_WHAT NEEDS TO BE DONE_
Among the lines of data below, reproduce only those from the one with "- 5-HT-DOPA (made" through the one with "- Anxa1 (Annexin", exactly as they stand, both ends included.
[[ INPUT FOR THIS TASK, beginning ]]
Receptor: Htr1d
Organism: Mus musculus
Protein name: 5-hydroxytryptamine receptor 1D

Ligands in cell-cell communication lists:
- Tph1 (Tryptophan 5-hydroxylase 1): listed by Cain 2020, LIANA mouse consensus, NicheNet v1, OmniPath ligrecextra; stimulation; PMID 32196115
- 5-HT-DOPA (made or released through Ddc): listed by CellChatDB v2; SerotoninDopamin signalling; non-protein signaling
- 5HT (made or released through Tph1+Tph2+Ddc+Slc18a1+Slc18a2): listed by NeuronChatDB; Neurotransmitter
- Agt (Angiotensinogen): listed by NicheNet v1; predicted
- Anxa1 (Annexin A1): listed by NicheNet v1; predicted
- Apln (Apelin): listed by NicheNet v1; predicted
- App (Amyloid-beta precursor protein): listed by NicheNet v1; predicted
- C3 (Complement C3): listed by NicheNet v1; predicted
- Ccl19 (C-C motif chemokine 19): listed by NicheNet v1; predicted
- Ccl20 (C-C motif chemokine 20): listed by NicheNet v1; predicted
- Ccl21a (C-C motif chemokine 21a): listed by NicheNet v1; predicted
- Ccl25 (C-C motif chemokine 25): listed by NicheNet v1; predicted
- Ccl28 (C-C motif chemokine 28): listed by NicheNet v1; predicted
- Ccl5 (C-C motif chemokine 5): listed by NicheNet v1; predicted
- Cort (Cortistatin): listed by NicheNet v1; predicted
- Cxcl1 (Growth-regulated alpha protein): listed by NicheNet v1; predicted
- Cxcl10 (C-X-C motif chemokine 10): listed by NicheNet v1; predicted
- Cxcl11 (C-X-C motif chemokine 11): listed by NicheNet v1; predicted
- Cxcl12 (Stromal cell-derived factor 1): listed by NicheNet v1; predicted
- Cxcl13 (C-X-C motif chemokine 13): listed by NicheNet v1; predicted
- Cxcl16 (C-X-C motif chemokine 16): listed by NicheNet v1; predicted
- Cxcl2 (C-X-C motif chemokine 2): listed by NicheNet v1; predicted
- Cxcl5 (C-X-C motif chemokine 5): listed by NicheNet v1; predicted
- Cxcl9 (C-X-C motif chemokine 9): listed by NicheNet v1; predicted
- Gal (Galanin peptides): listed by NicheNet v1; predicted
- Gm13306: listed by NicheNet v1; predicted
- Hc: listed by NicheNet v1; predicted
- Hebp1 (Heme-binding protein 1): listed by NicheNet v1; predicted
- Insl5 (Insulin-like peptide INSL5): listed by NicheNet v1; predicted
- Kng1 (Kininogen-1): listed by NicheNet v1; predicted
- Nms (Neuromedin-S): listed by NicheNet v1; predicted
- Nmu (Neuromedin-U): listed by NicheNet v1; predicted
- Npb (Neuropeptide B): listed by NicheNet v1; predicted
- Npw: listed by NicheNet v1; predicted
- Npy (Pro-neuropeptide Y): listed by NicheNet v1; predicted
- Pdyn (Proenkephalin-B): listed by NicheNet v1; predicted
- Penk (Proenkephalin-A): listed by NicheNet v1; predicted
- Pf4 (Platelet factor 4): listed by NicheNet v1; predicted
- Pmch (Pro-MCH): listed by NicheNet v1; predicted
- Pnoc (Prepronociceptin): listed by NicheNet v1; predicted
- Pomc (Pro-opiomelanocortin): listed by NicheNet v1; predicted
- Ppbp: listed by NicheNet v1; predicted
- Ppy (Pancreatic polypeptide prohormone): listed by NicheNet v1; predicted
- Pyy (Peptide YY): listed by NicheNet v1; predicted
- Rln3 (Relaxin-3): listed by NicheNet v1; predicted
- S100a10 (Protein S100-A10): listed by ConnectomeDB2025; PMID 19211900
- Saa1 (Serum amyloid A-1 protein): listed by NicheNet v1; predicted
- Serotonin: listed by MEBOCOST; metabolite receptor; PMID 20581837
- Sst (Somatostatin): listed by NicheNet v1; predicted
- Tph1+Slc18a1: listed by CellChatDB v2; 5-HT signalling; non-protein signaling; PMID 23328530
- Tph1+Slc18a2: listed by CellChatDB v2; 5-HT signalling; non-protein signaling; PMID 23328530
- Tph1+Slc6a4: listed by CellChatDB v2; 5-HT signalling; non-protein signaling; PMID 23328530
- Tph2+Slc18a1: listed by CellChatDB v2; 5-HT signalling; non-protein signaling; PMID 23328530
- Tph2+Slc18a2: listed by CellChatDB v2; 5-HT signalling; non-protein signaling; PMID 23328530
- Tph2+Slc6a4: listed by CellChatDB v2; 5-HT signalling; non-protein signaling; PMID 23328530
[[ INPUT FOR THIS TASK, end ]]
_EXERCISE OUTPUT_
- 5-HT-DOPA (made or released through Ddc): listed by CellChatDB v2; SerotoninDopamin signalling; non-protein signaling
- 5HT (made or released through Tph1+Tph2+Ddc+Slc18a1+Slc18a2): listed by NeuronChatDB; Neurotransmitter
- Agt (Angiotensinogen): listed by NicheNet v1; predicted
- Anxa1 (Annexin A1): listed by NicheNet v1; predicted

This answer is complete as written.